Le 7 juillet 2026, les streameurs Safine et Naruto se sont présentés devant le tribunal correctionnel de Nice pour répondre de propos tenus en direct sur leurs chaînes Twitch. Les deux jeunes hommes, âgés de 22 et 24 ans, sont poursuivis pour incitation à la haine et apologie de crimes contre l'humanité. À la barre, ils ont alterné entre dénégations et excuses, tentant de minimiser la portée de leurs paroles.
Des propos qui ont choqué
Les faits remontent à plusieurs mois. Lors d'un live commun, Safine et Naruto avaient tenu des propos jugés antisémites et négationnistes. Selon l'accusation, ils auraient notamment nié l'existence des chambres à gaz et tenu des blagues sur la Shoah. Le parquet a souligné que ces déclarations, diffusées à plusieurs milliers de spectateurs, avaient un impact particulièrement grave dans un contexte de recrudescence des actes antisémites en France.
« Ce n'était que des blagues »
À l'audience, Safine a déclaré : « Je ne pensais pas que cela aurait un tel retentissement. C'étaient des blagues entre potes, je ne suis pas antisémite. » Naruto, de son côté, a exprimé des regrets : « Aujourd'hui, je réalise que ce n'était pas drôle. Je présente mes excuses à toutes les personnes que j'ai pu blesser. » Mais ces excuses n'ont pas suffi à convaincre les parties civiles, dont la Licra (Ligue internationale contre le racisme et l'antisémitisme), qui a rappelé que « l'humour a ses limites, surtout quand il touche à la mémoire des victimes de la Shoah ».
Une peine attendue
Le procureur a requis six mois de prison avec sursis et 10 000 euros d'amende pour chacun des deux streameurs. Il a également demandé l'interdiction d'exercer toute activité en lien avec les réseaux sociaux pendant deux ans. La décision a été mise en délibéré au 4 septembre 2026.

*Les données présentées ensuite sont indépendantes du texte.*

A KEGG organism pathway
Organism: Peterkaempfera bronchialis (Prokaryotes > Bacteria > Actinomycetota > Peterkaempfera)

Reaction sequence 1
1. 5-Phospho-alpha-D-ribose 1-diphosphate + L-Glutamine => 5-Phosphoribosylamine. 5-Phosphoribosylamine + Diphosphate + L-Glutamate <=> L-Glutamine + 5-Phospho-alpha-D-ribose 1-diphosphate + H2O (R01072, EC 2.4.2.14). Catalysed by amidophosphoribosyltransferase: C7M71_014200.
2. 5-Phosphoribosylamine => 5'-Phosphoribosylglycinamide. ATP + 5-Phosphoribosylamine + Glycine <=> ADP + Orthophosphate + 5'-Phosphoribosylglycinamide (R04144, EC 6.3.4.13). Catalysed by phosphoribosylamine---glycine ligase: C7M71_014265.
3. 5'-Phosphoribosylglycinamide => 5'-Phosphoribosyl-N-formylglycinamide. 10-Formyltetrahydrofolate + 5'-Phosphoribosylglycinamide <=> Tetrahydrofolate + 5'-Phosphoribosyl-N-formylglycinamide (R04325, EC 2.1.2.2). Catalysed by phosphoribosylglycinamide formyltransferase 1: C7M71_011400.
4. 5'-Phosphoribosyl-N-formylglycinamide => 2-(Formamido)-N1-(5'-phosphoribosyl)acetamidine. ATP + 5'-Phosphoribosyl-N-formylglycinamide + L-Glutamine + H2O <=> ADP + Orthophosphate + 2-(Formamido)-N1-(5'-phosphoribosyl)acetamidine + L-Glutamate (R04463, EC 6.3.5.3). Catalysed by phosphoribosylformylglycinamidine synthase subunit PurS: C7M71_014225; phosphoribosylformylglycinamidine synthase subunit PurQ / glutaminase: C7M71_014220; phosphoribosylformylglycinamidine synthase subunit PurL: C7M71_014215.
5. 2-(Formamido)-N1-(5'-phosphoribosyl)acetamidine => Aminoimidazole ribotide. ATP + 2-(Formamido)-N1-(5'-phosphoribosyl)acetamidine <=> ADP + Orthophosphate + Aminoimidazole ribotide (R04208, EC 6.3.3.1). Catalysed by phosphoribosylformylglycinamidine cyclo-ligase: C7M71_014195.
6. Aminoimidazole ribotide => 5-Carboxyamino-1-(5-phospho-D-ribosyl)imidazole. ATP + Aminoimidazole ribotide + HCO3- <=> ADP + Orthophosphate + 5-Carboxyamino-1-(5-phospho-D-ribosyl)imidazole (R07404, EC 6.3.4.18). Catalysed by 5-(carboxyamino)imidazole ribonucleotide synthase: C7M71_010765.
7. 5-Carboxyamino-1-(5-phospho-D-ribosyl)imidazole <=> 1-(5-Phospho-D-ribosyl)-5-amino-4-imidazolecarboxylate (R07405, EC 5.4.99.18). Catalysed by 5-(carboxyamino)imidazole ribonucleotide mutase: purE (C7M71_010760).
8. 1-(5-Phospho-D-ribosyl)-5-amino-4-imidazolecarboxylate <=> 1-(5'-Phosphoribosyl)-5-amino-4-(N-succinocarboxamide)-imidazole. ATP + 1-(5-Phospho-D-ribosyl)-5-amino-4-imidazolecarboxylate + L-Aspartate <=> ADP + Orthophosphate + 1-(5'-Phosphoribosyl)-5-amino-4-(N-succinocarboxamide)-imidazole (R04591, EC 6.3.2.6). Catalysed by phosphoribosylaminoimidazole-succinocarboxamide synthase: C7M71_014245.
9. 1-(5'-Phosphoribosyl)-5-amino-4-(N-succinocarboxamide)-imidazole <=> 1-(5'-Phosphoribosyl)-5-amino-4-imidazolecarboxamide. 1-(5'-Phosphoribosyl)-5-amino-4-(N-succinocarboxamide)-imidazole <=> Fumarate + 1-(5'-Phosphoribosyl)-5-amino-4-imidazolecarboxamide (R04559, EC 4.3.2.2). Catalysed by adenylosuccinate lyase: C7M71_002955.
10. 1-(5'-Phosphoribosyl)-5-amino-4-imidazolecarboxamide => 1-(5'-Phosphoribosyl)-5-formamido-4-imidazolecarboxamide. 10-Formyltetrahydrofolate + 1-(5'-Phosphoribosyl)-5-amino-4-imidazolecarboxamide <=> Tetrahydrofolate + 1-(5'-Phosphoribosyl)-5-formamido-4-imidazolecarboxamide (R04560, EC 2.1.2.3). Catalysed by phosphoribosylaminoimidazolecarboxamide formyltransferase / IMP cyclohydrolase: C7M71_011395.
11. 1-(5'-Phosphoribosyl)-5-formamido-4-imidazolecarboxamide <=> IMP. IMP + H2O <=> 1-(5'-Phosphoribosyl)-5-formamido-4-imidazolecarboxamide (R01127, EC 3.5.4.10). Catalysed by phosphoribosylaminoimidazolecarboxamide formyltransferase / IMP cyclohydrolase: C7M71_011395.

Reaction sequence 2
1. IMP => Xanthosine 5'-phosphate. IMP + NAD+ + H2O <=> Xanthosine 5'-phosphate + NADH + H+ (R01130, EC 1.1.1.205). Catalysed by IMP dehydrogenase: C7M71_011555, C7M71_011600.
2. Xanthosine 5'-phosphate => GMP. ATP + Xanthosine 5'-phosphate + Ammonia <=> AMP + Diphosphate + GMP (R01230, EC 6.3.5.2). Catalysed by GMP synthase (glutamine-hydrolysing): C7M71_011515. Alternatively: ATP + Xanthosine 5'-phosphate + L-Glutamine + H2O <=> AMP + Diphosphate + GMP + L-Glutamate (R01231, EC 6.3.5.2). Catalysed by GMP synthase (glutamine-hydrolysing): C7M71_011515.
3. GMP <=> GDP. ATP + GMP <=> ADP + GDP (R00332, EC 2.7.4.8). Catalysed by guanylate kinase: C7M71_004505, C7M71_028500.
4. GDP <=> GTP. ATP + GDP <=> ADP + GTP (R00330, EC 2.7.4.6). Catalysed by nucleoside-diphosphate kinase: C7M71_008965, C7M71_017625.

Reaction sequence 3
1. IMP => N6-(1,2-Dicarboxyethyl)-AMP. GTP + IMP + L-Aspartate <=> GDP + Orthophosphate + N6-(1,2-Dicarboxyethyl)-AMP (R01135, EC 6.3.4.4). Catalysed by adenylosuccinate synthase: C7M71_014295.
2. N6-(1,2-Dicarboxyethyl)-AMP => AMP. N6-(1,2-Dicarboxyethyl)-AMP <=> Fumarate + AMP (R01083, EC 4.3.2.2). Catalysed by adenylosuccinate lyase: C7M71_002955.
3. AMP <=> ADP. ATP + AMP <=> 2 ADP (R00127, EC 2.7.4.3). Catalysed by adenylate kinase: C7M71_011790.
4. ADP <=> ATP. ATP + NDP <=> ADP + Nucleoside triphosphate (R00331, EC 2.7.4.6). Catalysed by nucleoside-diphosphate kinase: C7M71_008965, C7M71_017625.

Reaction sequence 4
1. ADP => dADP. dADP + Thioredoxin disulfide + H2O <=> Thioredoxin + ADP (R02017, EC 1.17.4.1). Catalysed by ribonucleoside-diphosphate reductase alpha chain: C7M71_020155, C7M71_022425; ribonucleoside-diphosphate reductase beta chain: C7M71_020150.
2. dADP <=> dATP. ATP + dADP <=> ADP + dATP (R01137, EC 2.7.4.6). Catalysed by nucleoside-diphosphate kinase: C7M71_008965, C7M71_017625.
3. New starting compound: GDP => dGDP. dGDP + Thioredoxin disulfide + H2O <=> GDP + Thioredoxin (R02019, EC 1.17.4.1). Catalysed by ribonucleoside-diphosphate reductase alpha chain: C7M71_020155, C7M71_022425; ribonucleoside-diphosphate reductase beta chain: C7M71_020150.
4. dGDP <=> dGTP. ATP + dGDP <=> ADP + dGTP (R01857, EC 2.7.4.6). Catalysed by nucleoside-diphosphate kinase: C7M71_008965, C7M71_017625.
5. New starting compound: CDP => dCDP. dCDP + Thioredoxin disulfide + H2O <=> Thioredoxin + CDP (R02024, EC 1.17.4.1). Catalysed by ribonucleoside-diphosphate reductase alpha chain: C7M71_020155, C7M71_022425; ribonucleoside-diphosphate reductase beta chain: C7M71_020150.
6. dCDP => dCTP. ATP + dCDP <=> ADP + dCTP (R02326, EC 2.7.4.6). Catalysed by nucleoside-diphosphate kinase: C7M71_008965, C7M71_017625.
7. New starting compound: UDP => dUDP. dUDP + Thioredoxin disulfide + H2O <=> Thioredoxin + UDP (R02018, EC 1.17.4.1). Catalysed by ribonucleoside-diphosphate reductase alpha chain: C7M71_020155, C7M71_022425; ribonucleoside-diphosphate reductase beta chain: C7M71_020150.
8. dUDP => dUTP. ATP + dUDP <=> ADP + dUTP (R02331, EC 2.7.4.6). Catalysed by nucleoside-diphosphate kinase: C7M71_008965, C7M71_017625.

Reaction sequence 5
1. Xanthine => Urate. Reaction R02103 or R02107. No gene of this genome is placed on this step.
2. Urate => 5-Hydroxyisourate. Urate + Oxygen + H2O <=> 5-Hydroxyisourate + Hydrogen peroxide (R02106, EC 1.7.3.3). Catalysed by urate oxidase: pucL (C7M71_005125).
3. 5-Hydroxyisourate => 5-Hydroxy-2-oxo-4-ureido-2,5-dihydro-1H-imidazole-5-carboxylate. 5-Hydroxyisourate + H2O <=> 5-Hydroxy-2-oxo-4-ureido-2,5-dihydro-1H-imidazole-5-carboxylate (R06601, EC 3.5.2.17). Catalysed by 5-hydroxyisourate hydrolase: uraH (C7M71_005120).
4. 5-Hydroxy-2-oxo-4-ureido-2,5-dihydro-1H-imidazole-5-carboxylate => (S)-Allantoin. 5-Hydroxy-2-oxo-4-ureido-2,5-dihydro-1H-imidazole-5-carboxylate <=> (S)-Allantoin + CO2 (R06604, EC 4.1.1.97). Catalysed by 2-oxo-4-hydroxy-4-carboxy-5-ureidoimidazoline decarboxylase: uraD (C7M71_005115), C7M71_011195.
5. (S)-Allantoin <=> Allantoate. (S)-Allantoin + H2O <=> Allantoate (R02425, EC 3.5.2.5). Catalysed by allantoinase: allB (C7M71_000830).
6. Allantoate <=> Urea. Allantoate + H2O <=> (S)-Ureidoglycolate + Urea (R02422, EC 3.5.3.4). Catalysed by allantoicase: C7M71_000825.

Reaction sequence 6
1. AMP => IMP. Reaction R00181. No gene of this genome is placed on this step.
2. IMP => Inosine. IMP + H2O <=> Inosine + Orthophosphate (R01126, EC 3.1.3.5). Catalysed by 5'-nucleotidase: C7M71_013515, C7M71_026500; 5'-nucleotidase: C7M71_009970; 5'/3'-nucleotidase: C7M71_022005.
3. From the substrate of step 1: AMP => Adenosine. AMP + H2O <=> Adenosine + Orthophosphate (R00183, EC 3.1.3.5). Catalysed by 5'-nucleotidase: C7M71_013515, C7M71_026500; 5'-nucleotidase: C7M71_009970; 5'/3'-nucleotidase: C7M71_022005.
4. Adenosine => Inosine. Adenosine + H2O <=> Inosine + Ammonia (R01560, EC 3.5.4.4). Catalysed by adenosine deaminase: C7M71_012135, C7M71_024225, C7M71_011115; purine-nucleoside/S-methyl-5'-thioadenosine phosphorylase / adenosine deaminase: pgeF (C7M71_006080).
5. Inosine <=> Hypoxanthine. Inosine + Orthophosphate <=> Hypoxanthine + alpha-D-Ribose 1-phosphate (R01863, EC 2.4.2.1). Catalysed by purine-nucleoside phosphorylase: C7M71_010985; purine-nucleoside/S-methyl-5'-thioadenosine phosphorylase / adenosine deaminase: pgeF.
6. Hypoxanthine => Xanthine. Reaction R01768 or R01769. No gene of this genome is placed on this step.
7. Xanthine => Urate. Reaction R02103 or R02107. No gene of this genome is placed on this step.
Oxidoreductases: acting on the aldehyde or oxo group of donors (EC 1.2) in the metabolic network rhea_MYCBP of Mycobacterium bovis (strain BCG / Pasteur 1173P2)

- succinate-semialdehyde dehydrogenase (NADP(+)): NADP(+) + succinate semialdehyde + H2O <=> NADPH + 2 H(+) + succinate [generic compartment 1]. Genes: BCG_0271c or BCG_1770. EC 1.2.1.79
- oxoglutarate dehydrogenase (succinyl-transferring): rheaG:10483 + 2-oxoglutarate <=> rheaG:10484 + CO2 [generic compartment 1]. Genes: BCG_1308c. EC 1.2.4.2
- glutamyl-tRNA reductase: tRNA(Glu) + NADP(+) + (S)-4-amino-5-oxopentanoate <=> NADPH + L-Glutamyl-tRNA(Glu) [generic compartment 1]. Genes: BCG_0552. EC 1.2.1.70
- propanal dehydrogenase (CoA-propanoylating): propanoyl-CoA + NADH + H(+) <=> CoA + NAD(+) + propanal [generic compartment 1]. Genes: BCG_3599c. EC 1.2.1.87, 1.2.1.10
- acetaldehyde dehydrogenase (acetylating): acetyl-CoA + NADH + H(+) <=> CoA + NAD(+) + acetaldehyde [generic compartment 1]. Genes: BCG_3599c. EC 1.2.1.10
- glyceraldehyde-3-phosphate dehydrogenase (phosphorylating): (2R)-3-phospho-glyceroyl phosphate + NADH + H(+) <=> NAD(+) + D-glyceraldehyde 3-phosphate + phosphate [generic compartment 1]. Genes: BCG_1497. EC 1.2.1.12
- N-acetyl-gamma-glutamyl-phosphate reductase: N-acetyl-L-glutamate 5-semialdehyde + NADP(+) + phosphate <=> NADPH + N-acetyl-L-glutamyl 5-phosphate + H(+) [generic compartment 1]. Genes: BCG_1691. EC 1.2.1.38
- glutamate-5-semialdehyde dehydrogenase: L-glutamate 5-semialdehyde + NADP(+) + phosphate <=> L-glutamyl 5-phosphate + NADPH + H(+) [generic compartment 1]. Genes: BCG_2444c. EC 1.2.1.41
A KEGG organism pathway
Organism: Agromyces aureus (Prokaryotes > Bacteria > Actinomycetota > Agromyces)

## Reactions
  Links L-Aspartate 4-semialdehyde and L-2,4-Diaminobutanoate. L-Glutamate + L-Aspartate 4-semialdehyde <=> 2-Oxoglutarate + L-2,4-Diaminobutanoate (R06977, EC 2.6.1.76). Catalysed by diaminobutyrate-2-oxoglutarate transaminase: ATC03_03935.
  Links L-2,4-Diaminobutanoate and 1,3-Diaminopropane. L-2,4-Diaminobutanoate <=> 1,3-Diaminopropane + CO2 (R07650, EC 4.1.1.86). Catalysed by L-2,4-diaminobutyrate decarboxylase: ATC03_00305.

This pathway is Biosynthesis of various siderophores - Agromyces aureus.
KEGG pathway agy00975
Class: Metabolism > Biosynthesis of other secondary metabolites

Réactions dans le milieu du streaming
Cette affaire a suscité de vives réactions dans la communauté des streameurs. Plusieurs figures du milieu ont condamné les propos de Safine et Naruto, tout en appelant à ne pas généraliser. « Ce genre de comportement nuit à l'ensemble de la profession », a estimé un streameur connu, sous couvert d'anonymat. D'autres ont souligné la nécessité d'une meilleure éducation aux enjeux de la haine en ligne.
Un précédent judiciaire
Ce n'est pas la première fois que des streameurs sont poursuivis pour des propos polémiques. En 2024, un autre influenceur avait été condamné pour des propos homophobes. Ces affaires posent la question de la responsabilité des plateformes et de la modération des contenus en direct. Twitch, la plateforme utilisée par Safine et Naruto, a indiqué avoir suspendu leurs comptes et coopéré avec la justice.